BEGIN EXTRACTED DATA

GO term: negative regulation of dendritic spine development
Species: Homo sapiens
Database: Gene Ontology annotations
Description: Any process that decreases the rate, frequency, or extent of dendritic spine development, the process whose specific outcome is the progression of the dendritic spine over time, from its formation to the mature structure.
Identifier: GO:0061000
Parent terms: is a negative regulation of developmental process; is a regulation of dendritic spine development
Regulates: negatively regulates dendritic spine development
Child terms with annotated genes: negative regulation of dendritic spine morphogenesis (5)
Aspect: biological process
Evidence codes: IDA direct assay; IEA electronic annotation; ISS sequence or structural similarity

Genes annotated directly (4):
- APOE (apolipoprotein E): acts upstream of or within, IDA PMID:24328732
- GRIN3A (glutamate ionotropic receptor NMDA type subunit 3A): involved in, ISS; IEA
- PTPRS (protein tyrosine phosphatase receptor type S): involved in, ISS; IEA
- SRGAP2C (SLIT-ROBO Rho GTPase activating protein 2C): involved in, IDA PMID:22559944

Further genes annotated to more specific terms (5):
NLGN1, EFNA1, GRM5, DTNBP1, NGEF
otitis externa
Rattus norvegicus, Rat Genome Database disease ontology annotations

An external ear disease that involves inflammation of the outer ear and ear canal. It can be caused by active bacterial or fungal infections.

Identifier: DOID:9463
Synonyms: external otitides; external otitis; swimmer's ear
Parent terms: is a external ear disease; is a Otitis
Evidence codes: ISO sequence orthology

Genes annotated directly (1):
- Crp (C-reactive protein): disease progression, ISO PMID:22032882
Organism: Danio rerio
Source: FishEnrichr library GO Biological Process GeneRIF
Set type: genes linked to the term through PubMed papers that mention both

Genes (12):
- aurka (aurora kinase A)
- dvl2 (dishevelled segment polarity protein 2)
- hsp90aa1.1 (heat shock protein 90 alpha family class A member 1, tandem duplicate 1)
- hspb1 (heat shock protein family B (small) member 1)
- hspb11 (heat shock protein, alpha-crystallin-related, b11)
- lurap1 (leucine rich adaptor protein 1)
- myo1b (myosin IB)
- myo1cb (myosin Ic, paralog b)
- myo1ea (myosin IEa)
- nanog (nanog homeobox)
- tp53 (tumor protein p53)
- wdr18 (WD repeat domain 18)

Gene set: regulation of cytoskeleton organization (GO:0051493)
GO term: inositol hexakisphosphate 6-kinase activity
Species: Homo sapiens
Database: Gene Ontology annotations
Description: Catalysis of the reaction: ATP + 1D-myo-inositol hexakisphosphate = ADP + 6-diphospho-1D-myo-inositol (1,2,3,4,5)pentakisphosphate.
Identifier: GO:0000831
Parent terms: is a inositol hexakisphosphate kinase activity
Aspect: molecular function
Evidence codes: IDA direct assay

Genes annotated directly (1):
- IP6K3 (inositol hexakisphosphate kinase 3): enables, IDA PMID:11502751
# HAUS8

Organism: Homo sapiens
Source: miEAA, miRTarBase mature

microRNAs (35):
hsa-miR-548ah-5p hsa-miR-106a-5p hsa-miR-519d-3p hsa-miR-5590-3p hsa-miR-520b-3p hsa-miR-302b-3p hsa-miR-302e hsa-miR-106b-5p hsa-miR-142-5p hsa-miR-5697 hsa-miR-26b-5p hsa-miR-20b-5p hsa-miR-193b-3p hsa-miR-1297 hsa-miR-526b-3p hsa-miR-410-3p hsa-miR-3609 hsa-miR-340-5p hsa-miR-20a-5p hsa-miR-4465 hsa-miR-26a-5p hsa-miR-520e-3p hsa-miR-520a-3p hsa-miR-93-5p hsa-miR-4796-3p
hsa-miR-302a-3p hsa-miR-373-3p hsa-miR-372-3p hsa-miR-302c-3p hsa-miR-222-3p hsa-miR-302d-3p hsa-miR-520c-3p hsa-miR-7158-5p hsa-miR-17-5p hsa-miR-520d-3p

END EXTRACTED DATA
BEGIN EXTRACTED DATA

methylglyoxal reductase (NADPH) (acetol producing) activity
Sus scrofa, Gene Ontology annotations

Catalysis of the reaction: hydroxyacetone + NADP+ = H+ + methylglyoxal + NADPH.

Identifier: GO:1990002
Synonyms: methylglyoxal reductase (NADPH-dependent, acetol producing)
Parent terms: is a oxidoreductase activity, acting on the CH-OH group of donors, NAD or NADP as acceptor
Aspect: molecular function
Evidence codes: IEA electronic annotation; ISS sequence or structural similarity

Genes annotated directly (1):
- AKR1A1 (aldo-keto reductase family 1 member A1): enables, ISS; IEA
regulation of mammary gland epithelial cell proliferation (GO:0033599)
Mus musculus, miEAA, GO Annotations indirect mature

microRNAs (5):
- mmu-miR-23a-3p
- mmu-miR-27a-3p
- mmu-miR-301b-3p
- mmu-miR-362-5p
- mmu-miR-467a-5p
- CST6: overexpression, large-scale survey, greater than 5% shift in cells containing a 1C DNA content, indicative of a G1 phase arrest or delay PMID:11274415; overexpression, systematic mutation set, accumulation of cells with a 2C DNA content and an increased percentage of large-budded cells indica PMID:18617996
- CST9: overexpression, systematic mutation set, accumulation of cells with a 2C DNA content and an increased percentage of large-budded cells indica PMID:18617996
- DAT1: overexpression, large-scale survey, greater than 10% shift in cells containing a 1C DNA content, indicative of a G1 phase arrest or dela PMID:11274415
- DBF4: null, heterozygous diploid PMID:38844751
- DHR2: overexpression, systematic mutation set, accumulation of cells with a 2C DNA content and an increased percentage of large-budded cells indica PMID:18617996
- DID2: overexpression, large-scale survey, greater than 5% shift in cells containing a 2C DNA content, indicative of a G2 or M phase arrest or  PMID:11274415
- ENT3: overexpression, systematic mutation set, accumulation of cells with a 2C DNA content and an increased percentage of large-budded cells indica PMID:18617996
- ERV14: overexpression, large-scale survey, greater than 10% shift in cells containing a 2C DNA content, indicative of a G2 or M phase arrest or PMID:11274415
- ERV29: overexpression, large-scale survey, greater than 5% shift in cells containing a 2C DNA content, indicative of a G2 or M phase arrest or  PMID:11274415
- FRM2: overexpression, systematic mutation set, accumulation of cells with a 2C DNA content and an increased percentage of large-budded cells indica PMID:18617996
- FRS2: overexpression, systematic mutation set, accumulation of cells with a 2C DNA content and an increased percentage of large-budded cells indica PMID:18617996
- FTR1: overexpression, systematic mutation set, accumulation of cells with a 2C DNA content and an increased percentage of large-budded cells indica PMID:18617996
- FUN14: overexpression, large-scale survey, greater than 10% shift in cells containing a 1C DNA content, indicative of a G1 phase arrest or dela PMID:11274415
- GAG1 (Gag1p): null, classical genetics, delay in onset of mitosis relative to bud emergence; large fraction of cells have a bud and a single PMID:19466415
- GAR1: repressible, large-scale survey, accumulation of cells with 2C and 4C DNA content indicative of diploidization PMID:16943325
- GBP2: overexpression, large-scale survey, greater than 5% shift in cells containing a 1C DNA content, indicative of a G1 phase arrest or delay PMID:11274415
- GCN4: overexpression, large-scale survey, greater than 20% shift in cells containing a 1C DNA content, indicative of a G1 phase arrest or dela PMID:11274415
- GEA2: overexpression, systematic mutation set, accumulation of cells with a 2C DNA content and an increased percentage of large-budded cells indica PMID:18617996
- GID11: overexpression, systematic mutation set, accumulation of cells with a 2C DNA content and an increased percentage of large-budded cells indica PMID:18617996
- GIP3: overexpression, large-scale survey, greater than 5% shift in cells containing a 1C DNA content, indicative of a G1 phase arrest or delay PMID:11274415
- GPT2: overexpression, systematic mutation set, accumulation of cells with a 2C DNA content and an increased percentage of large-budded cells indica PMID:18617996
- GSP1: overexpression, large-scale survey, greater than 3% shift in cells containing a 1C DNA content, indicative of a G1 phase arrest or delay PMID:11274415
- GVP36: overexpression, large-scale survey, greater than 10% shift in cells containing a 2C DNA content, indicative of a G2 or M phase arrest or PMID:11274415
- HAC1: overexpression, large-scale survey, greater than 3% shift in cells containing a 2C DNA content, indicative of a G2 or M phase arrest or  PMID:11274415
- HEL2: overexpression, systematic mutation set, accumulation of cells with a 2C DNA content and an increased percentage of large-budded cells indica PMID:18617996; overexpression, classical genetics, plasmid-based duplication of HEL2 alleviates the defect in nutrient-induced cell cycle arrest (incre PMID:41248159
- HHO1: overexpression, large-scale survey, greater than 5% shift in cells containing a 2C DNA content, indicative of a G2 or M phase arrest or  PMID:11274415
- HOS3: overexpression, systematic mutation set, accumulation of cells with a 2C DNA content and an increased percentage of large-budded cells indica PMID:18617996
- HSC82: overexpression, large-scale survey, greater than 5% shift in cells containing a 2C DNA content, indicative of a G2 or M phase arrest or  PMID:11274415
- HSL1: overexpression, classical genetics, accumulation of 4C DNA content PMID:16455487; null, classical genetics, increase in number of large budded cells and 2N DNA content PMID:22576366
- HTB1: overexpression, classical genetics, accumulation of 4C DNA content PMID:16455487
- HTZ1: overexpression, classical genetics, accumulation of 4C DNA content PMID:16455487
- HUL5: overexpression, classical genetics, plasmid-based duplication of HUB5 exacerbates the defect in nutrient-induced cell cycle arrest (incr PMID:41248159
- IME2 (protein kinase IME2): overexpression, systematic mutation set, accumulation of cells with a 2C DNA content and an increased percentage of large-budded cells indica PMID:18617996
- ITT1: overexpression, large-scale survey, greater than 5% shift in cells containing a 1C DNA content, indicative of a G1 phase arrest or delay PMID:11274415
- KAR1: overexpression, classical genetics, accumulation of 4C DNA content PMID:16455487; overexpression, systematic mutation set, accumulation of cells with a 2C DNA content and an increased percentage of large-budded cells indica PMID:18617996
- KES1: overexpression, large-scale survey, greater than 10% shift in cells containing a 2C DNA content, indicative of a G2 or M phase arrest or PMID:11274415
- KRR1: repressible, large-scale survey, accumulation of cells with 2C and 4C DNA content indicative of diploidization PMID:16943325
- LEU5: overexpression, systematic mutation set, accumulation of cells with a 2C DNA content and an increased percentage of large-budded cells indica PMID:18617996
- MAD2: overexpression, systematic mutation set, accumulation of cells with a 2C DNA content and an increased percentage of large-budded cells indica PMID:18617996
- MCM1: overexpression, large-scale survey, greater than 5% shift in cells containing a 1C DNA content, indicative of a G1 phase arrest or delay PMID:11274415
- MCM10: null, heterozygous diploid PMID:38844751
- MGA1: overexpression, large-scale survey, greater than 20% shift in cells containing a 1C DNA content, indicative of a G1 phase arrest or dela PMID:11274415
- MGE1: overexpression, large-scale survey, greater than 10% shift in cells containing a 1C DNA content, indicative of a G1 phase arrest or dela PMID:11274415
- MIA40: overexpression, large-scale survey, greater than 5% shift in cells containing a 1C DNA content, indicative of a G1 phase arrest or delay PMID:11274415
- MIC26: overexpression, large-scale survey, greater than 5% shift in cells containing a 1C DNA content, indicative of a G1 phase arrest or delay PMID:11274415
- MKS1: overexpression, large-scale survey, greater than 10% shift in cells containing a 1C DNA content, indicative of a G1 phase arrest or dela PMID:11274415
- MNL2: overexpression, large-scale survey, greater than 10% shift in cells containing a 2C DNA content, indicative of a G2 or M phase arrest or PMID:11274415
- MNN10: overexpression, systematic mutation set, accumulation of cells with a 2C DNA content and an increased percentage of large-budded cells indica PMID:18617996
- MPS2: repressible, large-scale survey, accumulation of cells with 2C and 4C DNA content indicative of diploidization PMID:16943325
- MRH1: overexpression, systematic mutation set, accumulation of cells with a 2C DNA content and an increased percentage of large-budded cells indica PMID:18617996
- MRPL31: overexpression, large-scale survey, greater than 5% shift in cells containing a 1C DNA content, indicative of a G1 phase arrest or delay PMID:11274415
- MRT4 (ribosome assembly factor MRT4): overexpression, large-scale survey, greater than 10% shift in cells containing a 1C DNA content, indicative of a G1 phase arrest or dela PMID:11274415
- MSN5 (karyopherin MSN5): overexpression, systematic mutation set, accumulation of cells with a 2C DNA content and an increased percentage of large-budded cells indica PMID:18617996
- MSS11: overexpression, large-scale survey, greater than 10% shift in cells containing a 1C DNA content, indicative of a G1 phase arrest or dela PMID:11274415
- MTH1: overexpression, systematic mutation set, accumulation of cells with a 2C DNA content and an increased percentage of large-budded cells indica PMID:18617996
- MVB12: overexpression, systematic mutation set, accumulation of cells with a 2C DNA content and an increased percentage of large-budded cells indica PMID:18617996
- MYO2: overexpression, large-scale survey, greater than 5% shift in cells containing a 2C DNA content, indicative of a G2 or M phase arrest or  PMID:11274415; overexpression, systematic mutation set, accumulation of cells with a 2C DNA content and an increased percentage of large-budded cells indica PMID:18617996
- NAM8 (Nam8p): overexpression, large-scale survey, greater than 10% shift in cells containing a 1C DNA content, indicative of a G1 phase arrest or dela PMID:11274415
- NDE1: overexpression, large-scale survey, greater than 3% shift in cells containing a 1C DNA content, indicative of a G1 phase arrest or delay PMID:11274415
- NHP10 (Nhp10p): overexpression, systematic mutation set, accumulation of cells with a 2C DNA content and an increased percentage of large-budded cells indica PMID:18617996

END EXTRACTED DATA

- [PROMPT]:
The entries above hold a line with "- HHO1: overexpression, large-scale" and a later line with "- ITT1: overexpression, large-scale". Write out exactly those lines and all lines between, nothing more.

- [REPLY]:
- HHO1: overexpression, large-scale survey, greater than 5% shift in cells containing a 2C DNA content, indicative of a G2 or M phase arrest or  PMID:11274415
- HOS3: overexpression, systematic mutation set, accumulation of cells with a 2C DNA content and an increased percentage of large-budded cells indica PMID:18617996
- HSC82: overexpression, large-scale survey, greater than 5% shift in cells containing a 2C DNA content, indicative of a G2 or M phase arrest or  PMID:11274415
- HSL1: overexpression, classical genetics, accumulation of 4C DNA content PMID:16455487; null, classical genetics, increase in number of large budded cells and 2N DNA content PMID:22576366
- HTB1: overexpression, classical genetics, accumulation of 4C DNA content PMID:16455487
- HTZ1: overexpression, classical genetics, accumulation of 4C DNA content PMID:16455487
- HUL5: overexpression, classical genetics, plasmid-based duplication of HUB5 exacerbates the defect in nutrient-induced cell cycle arrest (incr PMID:41248159
- IME2 (protein kinase IME2): overexpression, systematic mutation set, accumulation of cells with a 2C DNA content and an increased percentage of large-budded cells indica PMID:18617996
- ITT1: overexpression, large-scale survey, greater than 5% shift in cells containing a 1C DNA content, indicative of a G1 phase arrest or delay PMID:11274415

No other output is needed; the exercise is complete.